Tatiana Weston-Webb refaz programação para Olimpíada

Ela e mais 15 surfistas vão disputar uma exibição na piscina de ondas de Kelly Slater, nos Estados Unidos, em evento chancelado pelo Circuito Mundial, mas de caráter beneficente

sex, 07/08/2020 - 08:25

Após meses de treinos físicos e de surfe, Tatiana Weston-Webb voltará a competir neste domingo. Ela e mais 15 surfistas vão disputar uma exibição na piscina de ondas de Kelly Slater, nos Estados Unidos, em evento chancelado pelo Circuito Mundial, mas de caráter beneficente. Será uma boa oportunidade para a brasileira retomar o ambiente competitivo depois de meses de suspensões e cancelamentos no calendário do surfe.

Classificada para os Jogos Olímpicos de Tóquio, Tatiana lamentou o adiamento do megaevento esportivo para 2021, em razão da pandemia do novo coronavírus. E viu também o Circuito Mundial ser cancelado, o que atrapalhou ainda mais a sua programação para Tóquio.

A surfista, contudo, já começou a refazer o seu planejamento e projeta chegar mais bem preparada na Olimpíada. "Terei ainda mais tempo para treinar, ficar mais preparada e espero chegar ano que vem melhor ainda do que estaria agora", disse a surfista, em entrevista ao Estadão. Confira outros trechos abaixo:

Já dá para encarar esta exibição como preparação para Olimpíada?

Acho que ainda não. Até porque serão ambientes totalmente diferentes. Porém, será ótimo competir novamente, colocar a Lycra do Brasil. Você não tem ideia de como sinto falta disso.

Você conseguiu surfar durante a pandemia?

Sim. Quando a pandemia começou a ficar mais forte, eu tinha acabado de chegar na Nova Zelândia para um campeonato. Cheguei num dia e fui embora no dia seguinte. Voltei para o Havaí, que graças a Deus foi super controlado. Até mesmo porque, sendo uma ilha, acho que fica mais fácil o controle de quem entra e sai, né? Tivemos algumas dificuldades no começo, mas logo a praia foi reaberta para o surfe.

O que fez para manter o preparo físico nestes últimos meses?

Eu aproveitei que os campeonatos foram cancelados com a pandemia e resolvi fazer um reforço muscular pois sentia uma dor no joelho. Como no Havaí tudo também estava fechado, consegui com o COB (Comitê Olímpico do Brasil) de fazer uns treinos de fisioterapia online e que me ajudou muito. Fiz esse reforço quase todos os dias e hoje me sinto 100% preparada.

Você já refez a programação de preparação para a Olimpíada?

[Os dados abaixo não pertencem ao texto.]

Bladder cancer cells
Organism: Homo sapiens
Source: Vesiclepedia, tissue

Members (763):
1. A2M, AARS1, ABCC1, ACACA, ACAT2, ACE, ACLY, ACO1, ACO2, ACOT7, ACSL4, ACTA1, ACTA2, ACTB, ACTBL2, ACTC1, ACTG1, ACTG2, ACTL6A, ACTN1, ACTN2, ACTN4, ACTR1A, ACTR1B, ACTR2, ACTR3, ADAM10, ADK, ADSL, ADSS2, AGRN, AHCY, AHNAK, AKR1A1, AKR1B1, AKR1B10, AKR1B15, AKR1C1, AKR1C2, AKR1C3, AKR1C4, ALB, ALDH9A1, ALDOA, ALPP, ANXA1, ANXA11, ANXA2, ANXA3, ANXA4
2. ANXA5, ANXA6, ANXA7, ANXA8, ANXA8L1, AP1B1, AP1G1, AP2A1, AP2A2, AP2B1, AP2M1, APOBEC3G, ARF1, ARHGAP1, ARRDC1, ASS1, ATIC, ATP12A, ATP1A1, ATP1A2, ATP1A3, ATP1A4, ATP1B1, ATP1B3, ATP2B1, ATP2B2, ATP2B3, ATP2B4, ATP4A, ATP5F1B, ATP6V1A, ATP6V1B2, ATP6V1G1, B2M, BASP1, BGN, BMP1, BROX, BSG, BST2, BUB3, C1R, C1RL, C1S, C2, C3, CALR, CAND1, CANX, CAP1
3. CASK, CASP8, CAVIN1, CCT2, CCT3, CCT4, CCT5, CCT6A, CCT6B, CCT7, CCT8, CD109, CD151, CD36, CD44, CD63, CD70, CD81, CD82, CD9, CDC42, CDC42BPA, CDCP1, CEMIP2, CFL1, CHI3L1, CLIC1, CLTC, CLTCL1, CNOT1, CNP, COL12A1, COL14A1, COL15A1, COLGALT1, COPA, COPB1, COPB2, COPG1, COPG2, COPS3, COPS4, CORO1C, CPNE3, CRMP1, CS, CSE1L, CTNNA1, CTNNB1, CTNND1
4. CTPS1, CTSA, CTSC, CTSD, CTSF, CTTN, CUL1, CUL4A, CUL4B, CYFIP1, CYFIP2, DARS1, DCN, DCTN1, DDB1, DDR1, DDX39A, DDX39B, DDX3X, DHX38, DHX8, DHX9, DIAPH1, DIP2B, DLG1, DMD, DNAJA1, DNM2, DPP4, DPP9, DPYSL2, DPYSL3, DYNC1H1, DYNC1I2, ECE1, EDIL3, EEF1A1, EEF1A2, EEF1D, EEF1G, EEF2, EFTUD2, EGFR, EHD1, EHD2, EHD3, EHD4, EHHADH, EIF2S1, EIF2S3
5. EIF3A, EIF3B, EIF3C, EIF3CL, EIF3E, EIF3F, EIF3L, EIF4A1, EIF4A2, EIF4A3, EMILIN1, ENG, ENO1, ENO2, ENO3, EPHA2, EPHB2, EPHB3, EPHB4, EPHX1, EPPK1, EPRS1, EPS8L2, ERAP1, ERO1A, ERP44, ETF1, EZR, F11R, FASN, FAT2, FBLN1, FCRLA, FDPS, FLNA, FLNB, FLNC, FLOT1, FLOT2, FMNL2, FN1, FSCN1, FSTL4, FTH1, G6PD, GAA, GANAB, GAPDH, GARS1, GART
6. GBA1, GBE1, GBP2, GCN1, GDI1, GDI2, GFPT1, GLB1, GLUD2, GNA11, GNA14, GNAI2, GNAQ, GNAS, GNB1, GNB2, GNB4, GOLGB1, GPC1, GPI, GPRC5A, GPRC5C, GSN, GSTP1, H1-0, H1-2, H1-3, H1-4, H1-5, H2AC1, H2AC12, H2AC15, H2AC18, H2AC20, H2AC25, H2AC4, H2AC6, H2AC7, H2AJ, H2AX, H2AZ1, H2AZ2, H2BC1, H2BC11, H2BC12, H2BC13, H2BC14, H2BC15, H2BC17, H2BC18
7. H2BC20P, H2BC21, H2BC26, H2BC3, H2BC5, H2BC7, H2BC9, H3-3A, H3-4, H3-5, H3C11, H3C15, H4C4, H4C7, HBA2, HBD, HCFC1, HEXA, HEXB, HGS, HK1, HLA-A, HLA-B, HLA-C, HLA-E, HLA-G, HNRNPF, HNRNPK, HNRNPU, HSP90AA1, HSP90AB1, HSP90B1, HSPA1A, HSPA1B, HSPA1L, HSPA2, HSPA4, HSPA5, HSPA6, HSPA8, HSPA9, HSPB1, HSPG2, HSPH1, HTRA1, HUWE1, HYOU1, IARS1, IARS2, ICAM1
8. IDH1, IDUA, IFIT1, IFITM1, IGF2R, IGSF8, IL4I1, ILF2, ILF3, IPO5, IPO7, IPO9, IQGAP1, ISG15, IST1, ITGA1, ITGA11, ITGA2, ITGA3, ITGA5, ITGA6, ITGAV, ITGB1, ITGB4, ITGB5, ITIH2, JUP, KARS1, KATNAL1, KIF5A, KIF5B, KIF5C, KPNB1, KRT1, KRT10, KRT13, KRT14, KRT16, KRT17, KRT18, KRT19, KRT2, KRT5, KRT6B, KRT7, KRT8, KYNU, LAMA3, LAMA5, LAMB1
9. LAMB3, LAMC1, LAMC2, LAMP1, LAMP2, LAP3, LARS1, LDHA, LDLR, LGALS1, LGALS3, LGALS3BP, LMNA, LPAR1, LRBA, LRP1, LSR, LUM, LYPLA2, MACF1, MACROH2A1, MACROH2A2, MAN1A1, MAPK3, MARCKS, MARS1, MAT2A, MCAM, MCM2, MCM4, MCM5, MCM7, MDH2, MFGE8, MIF, MME, MMP1, MMP14, MOV10, MPZL2, MSN, MTHFD1, MTREX, MUC1, MUC16, MVP, MX1, MX2, MYH10, MYH11
10. MYH14, MYH7, MYH9, MYL12B, MYL6, MYO1C, MYOF, NAGLU, NAMPT, NAP1L4, NAPRT, NBR1, NCKAP1, NCSTN, NDRG1, NEDD4, NEU1, NHERF1, NIBAN2, NIT2, NME1, NME2, NMT1, NONO, NPEPPS, NQO1, NT5E, NUMA1, OAS2, OAS3, OLA1, OLFML3, OPTN, OXCT1, P3H1, P4HA2, P4HB, PA2G4, PACSIN3, PAFAH1B1, PAGE2, PAPSS2, PARP4, PCBP1, PCK2, PCNA, PCSK1, PDCD6, PDCD6IP, PDIA3
11. PDIA4, PFKP, PFN1, PGAM1, PGD, PGK1, PGK2, PGM1, PHGDH, PKLR, PKM, PKP3, PLAU, PLCG2, PLEC, PLOD1, PLOD2, PLOD3, PLSCR1, PLXNB2, PML, PODN, POFUT2, POLR2A, POLR2B, POSTN, POTEE, POTEF, PPIA, PPP1CA, PPP1CB, PPP1CC, PPP1R7, PPP2R1A, PPP2R1B, PPP2R2A, PPP5C, PRCP, PRDX1, PRDX5, PRDX6, PREP, PRKDC, PROM2, PRPF19, PRPF8, PSAP, PSMB4, PSMC1, PSMC2
12. PSMC3, PSMC4, PSMC5, PSMC6, PSMD1, PSMD11, PSMD12, PSMD13, PSMD2, PSMD3, PSMD5, PSMD6, PSMD7, PTGFRN, PTK7, PTPRF, PYGB, PYGL, PYGM, QARS1, QPRT, QSOX1, RAB10, RAB1A, RAB1B, RAB35, RAB5A, RAB5C, RAB6A, RAB7A, RAC1, RACK1, RAN, RANGAP1, RARS1, RBBP4, RBBP7, RCC2, RDX, RECQL, RHOA, RHOG, RNASE7, RNPEP, RO60, RPA1, RPL10, RPL10A, RPL15, RPL5
13. RPLP0, RPS16, RPS27A, RPS3, RPS4X, RPSA, RRAS, RTCB, RTN4, RUVBL1, RUVBL2, S100A10, S100A11, S100A14, S100A16, S100A4, S100A8, S100A9, SCAMP3, SCARB2, SDC1, SDCBP2, SEC23A, SEC23B, SEC24A, SEC24C, SEC31A, SEMA3C, SEPTIN11, SEPTIN2, SEPTIN6, SEPTIN7, SEPTIN8, SEPTIN9, SERPINE2, SERPING1, SERPINH1, SF3A1, SF3B1, SF3B3, SFN, SFPQ, SHMT1, SHMT2, SLC12A2, SLC12A7, SLC16A1, SLC16A3, SLC1A4, SLC1A5
14. SLC2A1, SLC38A2, SLC3A2, SLC44A1, SLC44A2, SLC5A6, SLC7A1, SLC7A5, SND1, SNRNP200, SNX33, SPON2, SPRR3, SPTBN1, SQSTM1, SRPX2, STAT1, STAT3, STEAP4, STIP1, STOM, STX4, SUPT16H, SYNE1, TACSTD2, TAGLN2, TALDO1, TARS1, TCP1, TEP1, TFRC, TGFBI, TGM2, THBS1, THBS2, THOP1, TKT, TLL1, TLL2, TLN1, TLN2, TMBIM1, TNC, TNPO1, TOLLIP, TOP1, TPBG, TPI1, TPP1, TPP2
15. TRIM28, TRIP11, TRRAP, TSG101, TSPAN14, TSPAN4, TTN, TTYH3, TUBA1A, TUBA1B, TUBA1C, TUBA3C, TUBA3D, TUBA3E, TUBA4A, TUBA4B, TUBA8, TUBAL3, TUBB, TUBB1, TUBB2A, TUBB2B, TUBB3, TUBB4A, TUBB4B, TUBB6, TUBB8, TXN, UBA1, UBA2, UBA52, UBB, UBC, UBR4, USP14, USP32, USP9X, VAPA, VARS1, VASP, VAT1, VCAN, VCL, VCP, VPS28, VPS35, VPS4B, VTN, WARS1, WBP2
16. WDR1, WNT5A, XPO1, XPO7, XPOT, XRCC5, XRCC6, YWHAB, YWHAE, YWHAG, YWHAQ, YWHAZ, ZNF407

Terminei a temporada do ano passado com a cabeça preparada para fazer um início de ano puxado para chegar 100% agora, data da Olimpíada. É um pouco frustrante, mas ao mesmo tempo sempre tento ver como o copo meio cheio, em um momento ruim, onde tem muitas pessoas ficando doentes, morrendo por causa dessa terrível pandemia. Eu tentei me cuidar ao máximo e, graças a Deus, estou saudável. Terei ainda mais tempo para treinar, ficar mais preparada e espero chegar ano que vem melhor ainda do que estaria agora. Já estou treinando forte há alguns meses e agora que a WSL e a ISA lançaram seus calendários (de competições), já estou com a programação pronta e torcendo para que esse vírus acabe logo.

Quais as maiores diferenças entre surfar no mar e pegar onda em uma piscina?

Poxa, é totalmente diferente, né? A piscina do Kelly tem uma onda perfeita, onde já sabemos o que temos que fazer e tentar ir no nosso limite. Gosto muito de treinar na piscina, mas, quando falamos de competição, não tem nada igual ao mar, onde toda onda é diferente. Não tenho somente um adversário do meu lado, mas tem toda a relação com a natureza, tentar prever o imprevisível. Acaba sendo muito mais difícil, mas também muito mais prazeroso você tirar uma grande nota no mar do que na piscina.